DATA FOR THIS EXERCISE:
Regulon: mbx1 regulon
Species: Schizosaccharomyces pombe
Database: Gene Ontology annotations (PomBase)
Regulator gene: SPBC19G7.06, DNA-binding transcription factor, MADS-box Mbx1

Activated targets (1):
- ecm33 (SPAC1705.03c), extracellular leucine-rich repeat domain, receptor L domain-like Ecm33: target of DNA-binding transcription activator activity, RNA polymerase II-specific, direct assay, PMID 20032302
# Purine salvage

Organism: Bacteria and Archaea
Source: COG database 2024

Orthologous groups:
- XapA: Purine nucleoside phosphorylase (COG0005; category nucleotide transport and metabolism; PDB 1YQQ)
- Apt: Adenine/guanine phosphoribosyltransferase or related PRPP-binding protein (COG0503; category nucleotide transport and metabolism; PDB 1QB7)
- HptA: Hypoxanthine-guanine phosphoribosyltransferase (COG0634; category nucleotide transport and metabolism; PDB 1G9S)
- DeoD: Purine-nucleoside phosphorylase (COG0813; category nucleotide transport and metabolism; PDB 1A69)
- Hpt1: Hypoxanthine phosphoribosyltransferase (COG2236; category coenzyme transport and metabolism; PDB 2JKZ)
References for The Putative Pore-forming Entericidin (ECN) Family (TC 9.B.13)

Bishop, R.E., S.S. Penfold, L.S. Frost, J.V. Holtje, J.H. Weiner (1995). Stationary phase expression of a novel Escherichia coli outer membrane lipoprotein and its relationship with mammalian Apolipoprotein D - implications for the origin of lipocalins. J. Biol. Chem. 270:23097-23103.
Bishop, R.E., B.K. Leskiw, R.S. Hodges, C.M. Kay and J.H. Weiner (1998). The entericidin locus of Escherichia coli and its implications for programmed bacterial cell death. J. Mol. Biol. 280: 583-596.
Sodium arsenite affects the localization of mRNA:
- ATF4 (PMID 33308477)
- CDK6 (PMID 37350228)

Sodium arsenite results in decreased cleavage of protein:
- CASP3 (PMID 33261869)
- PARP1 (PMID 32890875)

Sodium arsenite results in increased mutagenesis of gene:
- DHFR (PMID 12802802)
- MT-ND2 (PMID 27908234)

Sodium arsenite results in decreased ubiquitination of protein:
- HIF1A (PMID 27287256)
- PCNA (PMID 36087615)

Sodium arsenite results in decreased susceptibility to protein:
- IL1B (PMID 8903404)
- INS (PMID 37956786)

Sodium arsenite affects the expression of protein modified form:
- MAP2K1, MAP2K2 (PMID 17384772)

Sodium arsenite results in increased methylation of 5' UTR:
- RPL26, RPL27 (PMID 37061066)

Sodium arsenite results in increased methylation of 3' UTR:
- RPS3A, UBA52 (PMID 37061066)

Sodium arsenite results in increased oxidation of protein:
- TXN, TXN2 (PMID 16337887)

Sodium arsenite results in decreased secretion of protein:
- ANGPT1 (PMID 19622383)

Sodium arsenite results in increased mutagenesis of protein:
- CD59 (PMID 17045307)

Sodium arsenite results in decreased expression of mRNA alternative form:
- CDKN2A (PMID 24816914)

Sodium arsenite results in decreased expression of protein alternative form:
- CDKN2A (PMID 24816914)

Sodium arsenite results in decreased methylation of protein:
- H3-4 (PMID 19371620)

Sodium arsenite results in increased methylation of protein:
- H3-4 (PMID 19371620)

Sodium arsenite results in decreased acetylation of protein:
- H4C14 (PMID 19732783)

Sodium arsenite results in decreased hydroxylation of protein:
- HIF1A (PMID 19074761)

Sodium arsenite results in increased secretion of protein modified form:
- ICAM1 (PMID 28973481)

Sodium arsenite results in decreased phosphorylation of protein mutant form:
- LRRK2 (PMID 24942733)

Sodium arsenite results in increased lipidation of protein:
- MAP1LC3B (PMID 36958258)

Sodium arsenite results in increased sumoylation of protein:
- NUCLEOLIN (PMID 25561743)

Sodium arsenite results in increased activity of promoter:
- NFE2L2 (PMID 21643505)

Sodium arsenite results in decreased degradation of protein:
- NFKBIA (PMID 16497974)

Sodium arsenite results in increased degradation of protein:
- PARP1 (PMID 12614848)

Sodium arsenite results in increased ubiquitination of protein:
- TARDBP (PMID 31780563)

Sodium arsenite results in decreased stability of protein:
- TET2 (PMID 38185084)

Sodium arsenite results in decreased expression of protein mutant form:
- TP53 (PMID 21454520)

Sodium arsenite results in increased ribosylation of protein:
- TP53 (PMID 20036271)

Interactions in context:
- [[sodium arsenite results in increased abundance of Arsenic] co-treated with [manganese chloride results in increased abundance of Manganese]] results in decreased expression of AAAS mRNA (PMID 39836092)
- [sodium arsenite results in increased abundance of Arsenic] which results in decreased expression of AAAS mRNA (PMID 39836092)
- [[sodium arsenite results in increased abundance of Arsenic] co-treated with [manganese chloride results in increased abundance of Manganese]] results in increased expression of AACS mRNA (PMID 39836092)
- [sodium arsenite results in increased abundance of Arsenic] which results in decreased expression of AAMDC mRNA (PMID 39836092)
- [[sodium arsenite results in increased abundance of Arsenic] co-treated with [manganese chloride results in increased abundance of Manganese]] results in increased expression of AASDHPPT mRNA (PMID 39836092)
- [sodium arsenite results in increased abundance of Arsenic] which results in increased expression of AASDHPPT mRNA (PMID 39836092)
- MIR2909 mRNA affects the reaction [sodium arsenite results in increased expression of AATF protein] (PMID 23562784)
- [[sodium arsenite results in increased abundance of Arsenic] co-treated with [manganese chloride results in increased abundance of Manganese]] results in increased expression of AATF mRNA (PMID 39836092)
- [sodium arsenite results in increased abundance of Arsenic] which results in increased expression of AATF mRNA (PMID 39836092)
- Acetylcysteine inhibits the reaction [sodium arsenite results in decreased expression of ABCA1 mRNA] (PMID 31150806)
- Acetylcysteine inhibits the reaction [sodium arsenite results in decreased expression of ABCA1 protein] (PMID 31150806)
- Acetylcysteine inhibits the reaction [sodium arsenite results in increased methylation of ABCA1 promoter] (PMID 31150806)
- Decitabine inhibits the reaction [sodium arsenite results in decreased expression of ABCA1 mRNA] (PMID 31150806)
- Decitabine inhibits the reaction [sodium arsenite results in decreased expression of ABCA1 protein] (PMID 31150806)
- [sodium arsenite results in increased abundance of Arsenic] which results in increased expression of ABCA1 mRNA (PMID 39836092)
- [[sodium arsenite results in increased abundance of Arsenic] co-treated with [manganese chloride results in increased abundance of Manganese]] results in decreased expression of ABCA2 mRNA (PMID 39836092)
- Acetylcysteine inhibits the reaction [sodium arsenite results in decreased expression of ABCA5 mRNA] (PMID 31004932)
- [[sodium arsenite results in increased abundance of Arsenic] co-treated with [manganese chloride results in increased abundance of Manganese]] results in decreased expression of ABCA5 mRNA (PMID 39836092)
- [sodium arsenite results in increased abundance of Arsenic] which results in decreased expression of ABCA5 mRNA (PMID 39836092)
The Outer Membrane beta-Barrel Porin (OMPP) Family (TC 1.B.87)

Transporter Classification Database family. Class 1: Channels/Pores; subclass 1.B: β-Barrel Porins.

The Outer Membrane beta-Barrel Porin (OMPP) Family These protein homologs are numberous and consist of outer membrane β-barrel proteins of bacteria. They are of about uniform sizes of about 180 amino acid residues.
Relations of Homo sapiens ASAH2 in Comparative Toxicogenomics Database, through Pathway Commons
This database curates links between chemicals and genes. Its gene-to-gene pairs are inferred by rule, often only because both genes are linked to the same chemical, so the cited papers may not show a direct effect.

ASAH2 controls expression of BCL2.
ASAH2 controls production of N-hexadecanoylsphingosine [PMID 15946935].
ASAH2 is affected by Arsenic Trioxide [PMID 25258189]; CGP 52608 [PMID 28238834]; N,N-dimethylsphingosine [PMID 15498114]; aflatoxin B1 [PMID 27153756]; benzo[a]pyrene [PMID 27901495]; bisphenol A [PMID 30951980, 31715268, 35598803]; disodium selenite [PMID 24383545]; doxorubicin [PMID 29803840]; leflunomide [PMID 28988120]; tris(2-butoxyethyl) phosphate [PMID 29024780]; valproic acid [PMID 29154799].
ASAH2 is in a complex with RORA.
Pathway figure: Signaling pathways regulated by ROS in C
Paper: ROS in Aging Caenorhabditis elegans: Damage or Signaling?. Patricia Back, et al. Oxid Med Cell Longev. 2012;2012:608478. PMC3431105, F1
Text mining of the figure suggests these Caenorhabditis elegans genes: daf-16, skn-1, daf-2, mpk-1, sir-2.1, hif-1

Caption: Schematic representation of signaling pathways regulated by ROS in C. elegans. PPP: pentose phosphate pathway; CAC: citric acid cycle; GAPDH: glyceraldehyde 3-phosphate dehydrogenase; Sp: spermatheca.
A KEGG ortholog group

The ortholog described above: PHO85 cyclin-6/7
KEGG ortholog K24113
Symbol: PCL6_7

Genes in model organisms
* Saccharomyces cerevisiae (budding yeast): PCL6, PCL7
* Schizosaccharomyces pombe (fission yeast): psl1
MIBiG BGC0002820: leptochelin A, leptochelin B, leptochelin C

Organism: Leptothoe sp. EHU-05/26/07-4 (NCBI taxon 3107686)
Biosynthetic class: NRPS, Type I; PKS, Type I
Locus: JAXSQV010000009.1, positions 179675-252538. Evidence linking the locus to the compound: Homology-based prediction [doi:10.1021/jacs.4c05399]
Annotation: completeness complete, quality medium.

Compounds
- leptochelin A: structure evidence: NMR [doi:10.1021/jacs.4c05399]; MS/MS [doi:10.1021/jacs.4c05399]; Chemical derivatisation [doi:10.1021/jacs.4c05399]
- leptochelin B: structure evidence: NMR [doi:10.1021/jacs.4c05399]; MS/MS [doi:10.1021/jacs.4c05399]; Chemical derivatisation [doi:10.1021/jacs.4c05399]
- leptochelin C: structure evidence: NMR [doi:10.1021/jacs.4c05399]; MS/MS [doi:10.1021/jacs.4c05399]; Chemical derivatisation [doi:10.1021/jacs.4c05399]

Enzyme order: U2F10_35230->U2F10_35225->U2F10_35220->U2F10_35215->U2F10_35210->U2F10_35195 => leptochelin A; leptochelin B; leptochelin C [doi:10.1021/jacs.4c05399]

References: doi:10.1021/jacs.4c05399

EXERCISE: The lines to set down, exactly and with both ends included, run from the one containing "Organism: Leptothoe sp." to the last line of the data above.

TASK RESPONSE:
Organism: Leptothoe sp. EHU-05/26/07-4 (NCBI taxon 3107686)
Biosynthetic class: NRPS, Type I; PKS, Type I
Locus: JAXSQV010000009.1, positions 179675-252538. Evidence linking the locus to the compound: Homology-based prediction [doi:10.1021/jacs.4c05399]
Annotation: completeness complete, quality medium.

Compounds
- leptochelin A: structure evidence: NMR [doi:10.1021/jacs.4c05399]; MS/MS [doi:10.1021/jacs.4c05399]; Chemical derivatisation [doi:10.1021/jacs.4c05399]
- leptochelin B: structure evidence: NMR [doi:10.1021/jacs.4c05399]; MS/MS [doi:10.1021/jacs.4c05399]; Chemical derivatisation [doi:10.1021/jacs.4c05399]
- leptochelin C: structure evidence: NMR [doi:10.1021/jacs.4c05399]; MS/MS [doi:10.1021/jacs.4c05399]; Chemical derivatisation [doi:10.1021/jacs.4c05399]

Enzyme order: U2F10_35230->U2F10_35225->U2F10_35220->U2F10_35215->U2F10_35210->U2F10_35195 => leptochelin A; leptochelin B; leptochelin C [doi:10.1021/jacs.4c05399]

References: doi:10.1021/jacs.4c05399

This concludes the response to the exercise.